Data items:
## Reductive pentose phosphate cycle (Calvin cycle) (module M00165, partly present)
(1) CO2 + D-Ribulose 1,5-bisphosphate <=> 3-Phospho-D-glycerate. Reaction R00024. No gene of this genome is placed on this step.
(2) 3-Phospho-D-glycerate <=> 3-Phospho-D-glyceroyl phosphate. ATP + 3-Phospho-D-glycerate <=> ADP + 3-Phospho-D-glyceroyl phosphate (R01512, EC 2.7.2.3). Catalysed by phosphoglycerate kinase: pgk (FTM_0655).
(3) 3-Phospho-D-glyceroyl phosphate <=> D-Glyceraldehyde 3-phosphate. Reaction R01061 or R01063. No gene of this genome is placed on this step.
(4) D-Glyceraldehyde 3-phosphate <=> Glycerone phosphate (R01015, EC 5.3.1.1). Catalysed by triosephosphate isomerase (TIM): tpiA (FTM_0144).
(5) D-Glyceraldehyde 3-phosphate + Glycerone phosphate <=> D-Fructose 1,6-bisphosphate. D-Fructose 1,6-bisphosphate <=> Glycerone phosphate + D-Glyceraldehyde 3-phosphate (R01068, EC 4.1.2.13). Catalysed by fructose-bisphosphate aldolase, class II: fbaA (FTM_0657).
(6) D-Fructose 1,6-bisphosphate <=> D-Fructose 6-phosphate. D-Fructose 1,6-bisphosphate + H2O <=> D-Fructose 6-phosphate + Orthophosphate (R00762, EC 3.1.3.11). Catalysed by fructose-1,6-bisphosphatase II: glpX (FTM_0252).
(7) D-Fructose 6-phosphate + D-Glyceraldehyde 3-phosphate <=> D-Erythrose 4-phosphate + D-Xylulose 5-phosphate. Reaction R01067 (FTM_0654), as in step 1 of module M00007.
(8) D-Erythrose 4-phosphate + Glycerone phosphate <=> Sedoheptulose 1,7-bisphosphate. Sedoheptulose 1,7-bisphosphate <=> Glycerone phosphate + D-Erythrose 4-phosphate (R01829, EC 4.1.2.13). Catalysed by fructose-bisphosphate aldolase, class II: fbaA.
(9) From the product of step 7: D-Erythrose 4-phosphate + D-Fructose 6-phosphate <=> Sedoheptulose 7-phosphate + D-Glyceraldehyde 3-phosphate. Reaction R08575 (talA), as in step 2 of module M00007.
(10) From the product of step 8: Sedoheptulose 1,7-bisphosphate <=> Sedoheptulose 7-phosphate. Reaction R01845. No gene of this genome is placed on this step.
(11) Sedoheptulose 7-phosphate + D-Glyceraldehyde 3-phosphate <=> D-Ribose 5-phosphate + D-Xylulose 5-phosphate. Reaction R01641 (FTM_0654), as in step 3 of module M00007.
(12) D-Ribose 5-phosphate <=> D-Ribulose 5-phosphate. Reaction R01056 (rpiA), as in step 5 of module M00007.
(13) From the product of step 11: D-Xylulose 5-phosphate <=> D-Ribulose 5-phosphate. Reaction R01529 (rpe), as in step 4 of module M00007.
(14) D-Ribulose 5-phosphate <=> D-Ribulose 1,5-bisphosphate. Reaction R01523. No gene of this genome is placed on this step.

» **HOW TO COMPLETE THIS TASK**
Going back over the entries above, copy word for word every line from the one that has "(2) 3-Phospho-D-glycerate <=>" on through the one that has "(8) D-Erythrose 4-phosphate".

» **RESPONSE TO THIS EXERCISE**
(2) 3-Phospho-D-glycerate <=> 3-Phospho-D-glyceroyl phosphate. ATP + 3-Phospho-D-glycerate <=> ADP + 3-Phospho-D-glyceroyl phosphate (R01512, EC 2.7.2.3). Catalysed by phosphoglycerate kinase: pgk (FTM_0655).
(3) 3-Phospho-D-glyceroyl phosphate <=> D-Glyceraldehyde 3-phosphate. Reaction R01061 or R01063. No gene of this genome is placed on this step.
(4) D-Glyceraldehyde 3-phosphate <=> Glycerone phosphate (R01015, EC 5.3.1.1). Catalysed by triosephosphate isomerase (TIM): tpiA (FTM_0144).
(5) D-Glyceraldehyde 3-phosphate + Glycerone phosphate <=> D-Fructose 1,6-bisphosphate. D-Fructose 1,6-bisphosphate <=> Glycerone phosphate + D-Glyceraldehyde 3-phosphate (R01068, EC 4.1.2.13). Catalysed by fructose-bisphosphate aldolase, class II: fbaA (FTM_0657).
(6) D-Fructose 1,6-bisphosphate <=> D-Fructose 6-phosphate. D-Fructose 1,6-bisphosphate + H2O <=> D-Fructose 6-phosphate + Orthophosphate (R00762, EC 3.1.3.11). Catalysed by fructose-1,6-bisphosphatase II: glpX (FTM_0252).
(7) D-Fructose 6-phosphate + D-Glyceraldehyde 3-phosphate <=> D-Erythrose 4-phosphate + D-Xylulose 5-phosphate. Reaction R01067 (FTM_0654), as in step 1 of module M00007.
(8) D-Erythrose 4-phosphate + Glycerone phosphate <=> Sedoheptulose 1,7-bisphosphate. Sedoheptulose 1,7-bisphosphate <=> Glycerone phosphate + D-Erythrose 4-phosphate (R01829, EC 4.1.2.13). Catalysed by fructose-bisphosphate aldolase, class II: fbaA.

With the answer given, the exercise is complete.